Segment Open

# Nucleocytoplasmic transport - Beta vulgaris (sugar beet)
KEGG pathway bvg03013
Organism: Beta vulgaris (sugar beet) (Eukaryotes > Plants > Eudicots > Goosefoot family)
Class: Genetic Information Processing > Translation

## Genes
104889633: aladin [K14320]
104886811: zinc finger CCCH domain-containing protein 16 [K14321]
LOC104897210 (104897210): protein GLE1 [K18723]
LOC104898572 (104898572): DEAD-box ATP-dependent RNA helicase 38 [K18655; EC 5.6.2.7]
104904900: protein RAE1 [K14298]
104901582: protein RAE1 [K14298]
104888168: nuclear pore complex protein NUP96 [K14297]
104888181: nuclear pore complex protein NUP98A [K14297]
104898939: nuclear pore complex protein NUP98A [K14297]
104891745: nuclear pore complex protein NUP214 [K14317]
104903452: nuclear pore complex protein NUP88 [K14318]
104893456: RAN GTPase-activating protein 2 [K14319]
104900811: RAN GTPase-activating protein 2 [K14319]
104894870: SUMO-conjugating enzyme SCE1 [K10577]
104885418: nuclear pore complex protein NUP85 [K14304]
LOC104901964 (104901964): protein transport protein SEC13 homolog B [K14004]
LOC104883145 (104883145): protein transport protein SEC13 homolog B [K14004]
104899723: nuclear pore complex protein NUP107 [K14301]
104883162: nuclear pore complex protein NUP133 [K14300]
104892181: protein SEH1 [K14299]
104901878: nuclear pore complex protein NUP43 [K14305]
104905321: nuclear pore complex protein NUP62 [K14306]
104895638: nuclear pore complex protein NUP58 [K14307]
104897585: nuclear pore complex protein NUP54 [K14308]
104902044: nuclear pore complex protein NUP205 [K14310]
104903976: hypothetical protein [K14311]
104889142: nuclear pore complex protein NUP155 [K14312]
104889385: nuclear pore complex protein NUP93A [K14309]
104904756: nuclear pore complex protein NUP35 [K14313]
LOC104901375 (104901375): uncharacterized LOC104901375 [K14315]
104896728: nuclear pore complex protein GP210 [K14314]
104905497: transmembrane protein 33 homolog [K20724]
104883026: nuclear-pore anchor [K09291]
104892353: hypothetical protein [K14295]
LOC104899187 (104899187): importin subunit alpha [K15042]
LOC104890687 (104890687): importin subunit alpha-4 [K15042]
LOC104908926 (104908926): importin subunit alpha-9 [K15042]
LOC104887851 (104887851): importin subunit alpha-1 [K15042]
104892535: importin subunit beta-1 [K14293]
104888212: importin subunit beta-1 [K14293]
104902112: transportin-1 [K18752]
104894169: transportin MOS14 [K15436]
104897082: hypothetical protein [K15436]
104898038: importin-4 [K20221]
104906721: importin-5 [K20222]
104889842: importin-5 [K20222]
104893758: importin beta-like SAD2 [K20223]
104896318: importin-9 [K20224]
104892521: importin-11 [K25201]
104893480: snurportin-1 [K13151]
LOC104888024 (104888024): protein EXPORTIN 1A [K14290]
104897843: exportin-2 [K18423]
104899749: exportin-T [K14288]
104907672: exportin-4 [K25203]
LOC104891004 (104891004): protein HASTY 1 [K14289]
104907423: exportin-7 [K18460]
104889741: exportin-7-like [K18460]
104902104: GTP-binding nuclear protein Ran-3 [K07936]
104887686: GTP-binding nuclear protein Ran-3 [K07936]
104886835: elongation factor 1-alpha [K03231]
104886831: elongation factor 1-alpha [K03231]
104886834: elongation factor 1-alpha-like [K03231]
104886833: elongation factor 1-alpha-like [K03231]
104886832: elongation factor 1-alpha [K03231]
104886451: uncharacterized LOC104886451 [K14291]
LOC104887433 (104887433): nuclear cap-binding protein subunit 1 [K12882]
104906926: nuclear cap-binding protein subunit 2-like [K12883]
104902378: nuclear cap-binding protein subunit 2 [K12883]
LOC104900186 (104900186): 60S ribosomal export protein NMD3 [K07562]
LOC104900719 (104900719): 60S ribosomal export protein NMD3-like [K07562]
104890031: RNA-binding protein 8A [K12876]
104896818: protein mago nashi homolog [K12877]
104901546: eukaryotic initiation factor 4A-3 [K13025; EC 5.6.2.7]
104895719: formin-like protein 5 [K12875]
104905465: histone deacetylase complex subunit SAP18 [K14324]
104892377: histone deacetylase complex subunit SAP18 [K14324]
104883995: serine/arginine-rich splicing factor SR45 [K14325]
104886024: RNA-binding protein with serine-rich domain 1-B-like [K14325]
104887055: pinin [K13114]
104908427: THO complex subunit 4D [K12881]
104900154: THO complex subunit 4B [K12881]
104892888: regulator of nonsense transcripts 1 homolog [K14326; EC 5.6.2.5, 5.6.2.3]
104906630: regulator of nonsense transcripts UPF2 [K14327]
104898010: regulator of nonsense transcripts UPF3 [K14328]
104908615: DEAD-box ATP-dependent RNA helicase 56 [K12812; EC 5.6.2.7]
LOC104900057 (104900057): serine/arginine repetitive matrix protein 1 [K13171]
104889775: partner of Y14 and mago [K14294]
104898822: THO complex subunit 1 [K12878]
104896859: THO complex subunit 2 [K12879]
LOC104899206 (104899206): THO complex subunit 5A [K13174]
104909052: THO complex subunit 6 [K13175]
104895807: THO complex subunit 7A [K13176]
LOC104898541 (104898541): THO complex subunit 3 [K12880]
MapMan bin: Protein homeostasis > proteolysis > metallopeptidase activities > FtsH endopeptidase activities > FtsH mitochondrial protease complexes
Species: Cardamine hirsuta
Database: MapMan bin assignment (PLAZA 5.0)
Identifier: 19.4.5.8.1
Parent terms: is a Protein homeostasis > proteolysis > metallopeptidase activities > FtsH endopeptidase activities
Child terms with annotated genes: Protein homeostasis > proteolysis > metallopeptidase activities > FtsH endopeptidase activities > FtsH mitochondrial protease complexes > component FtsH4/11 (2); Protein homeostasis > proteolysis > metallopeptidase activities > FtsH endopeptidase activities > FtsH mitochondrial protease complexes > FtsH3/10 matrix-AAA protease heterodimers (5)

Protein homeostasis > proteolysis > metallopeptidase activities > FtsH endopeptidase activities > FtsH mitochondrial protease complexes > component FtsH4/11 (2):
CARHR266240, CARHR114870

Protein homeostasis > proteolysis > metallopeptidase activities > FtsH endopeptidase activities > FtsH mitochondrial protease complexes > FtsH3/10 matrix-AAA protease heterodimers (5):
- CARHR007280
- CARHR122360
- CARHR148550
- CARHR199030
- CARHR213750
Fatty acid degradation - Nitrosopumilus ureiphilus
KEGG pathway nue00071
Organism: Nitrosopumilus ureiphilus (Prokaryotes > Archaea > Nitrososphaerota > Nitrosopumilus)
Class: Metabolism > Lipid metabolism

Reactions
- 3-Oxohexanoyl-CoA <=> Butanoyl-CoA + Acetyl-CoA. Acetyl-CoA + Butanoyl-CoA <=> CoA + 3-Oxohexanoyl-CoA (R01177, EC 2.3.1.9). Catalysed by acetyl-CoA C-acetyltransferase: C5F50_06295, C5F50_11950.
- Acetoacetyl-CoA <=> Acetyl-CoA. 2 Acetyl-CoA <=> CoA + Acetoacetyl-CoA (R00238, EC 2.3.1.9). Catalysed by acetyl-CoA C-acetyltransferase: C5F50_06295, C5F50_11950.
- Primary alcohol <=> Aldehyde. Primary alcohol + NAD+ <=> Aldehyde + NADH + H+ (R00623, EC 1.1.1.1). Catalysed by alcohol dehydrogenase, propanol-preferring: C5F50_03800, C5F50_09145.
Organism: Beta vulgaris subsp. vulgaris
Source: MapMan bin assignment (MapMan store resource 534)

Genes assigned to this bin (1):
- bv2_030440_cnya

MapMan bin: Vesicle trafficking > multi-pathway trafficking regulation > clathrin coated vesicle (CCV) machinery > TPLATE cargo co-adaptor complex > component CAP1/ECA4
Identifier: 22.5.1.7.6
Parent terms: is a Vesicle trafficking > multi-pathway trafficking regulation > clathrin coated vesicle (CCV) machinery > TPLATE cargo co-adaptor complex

Segment Closed

■ Instructions to follow ■
Among the records above, extract exactly the lines from the line with "- CARHR199030" to the line with "Organism: Beta vulgaris subsp. vulgaris", both lines included, and leave out the rest.

■ Response to this task ■
- CARHR199030
- CARHR213750
Fatty acid degradation - Nitrosopumilus ureiphilus
KEGG pathway nue00071
Organism: Nitrosopumilus ureiphilus (Prokaryotes > Archaea > Nitrososphaerota > Nitrosopumilus)
Class: Metabolism > Lipid metabolism

Reactions
- 3-Oxohexanoyl-CoA <=> Butanoyl-CoA + Acetyl-CoA. Acetyl-CoA + Butanoyl-CoA <=> CoA + 3-Oxohexanoyl-CoA (R01177, EC 2.3.1.9). Catalysed by acetyl-CoA C-acetyltransferase: C5F50_06295, C5F50_11950.
- Acetoacetyl-CoA <=> Acetyl-CoA. 2 Acetyl-CoA <=> CoA + Acetoacetyl-CoA (R00238, EC 2.3.1.9). Catalysed by acetyl-CoA C-acetyltransferase: C5F50_06295, C5F50_11950.
- Primary alcohol <=> Aldehyde. Primary alcohol + NAD+ <=> Aldehyde + NADH + H+ (R00623, EC 1.1.1.1). Catalysed by alcohol dehydrogenase, propanol-preferring: C5F50_03800, C5F50_09145.
Organism: Beta vulgaris subsp. vulgaris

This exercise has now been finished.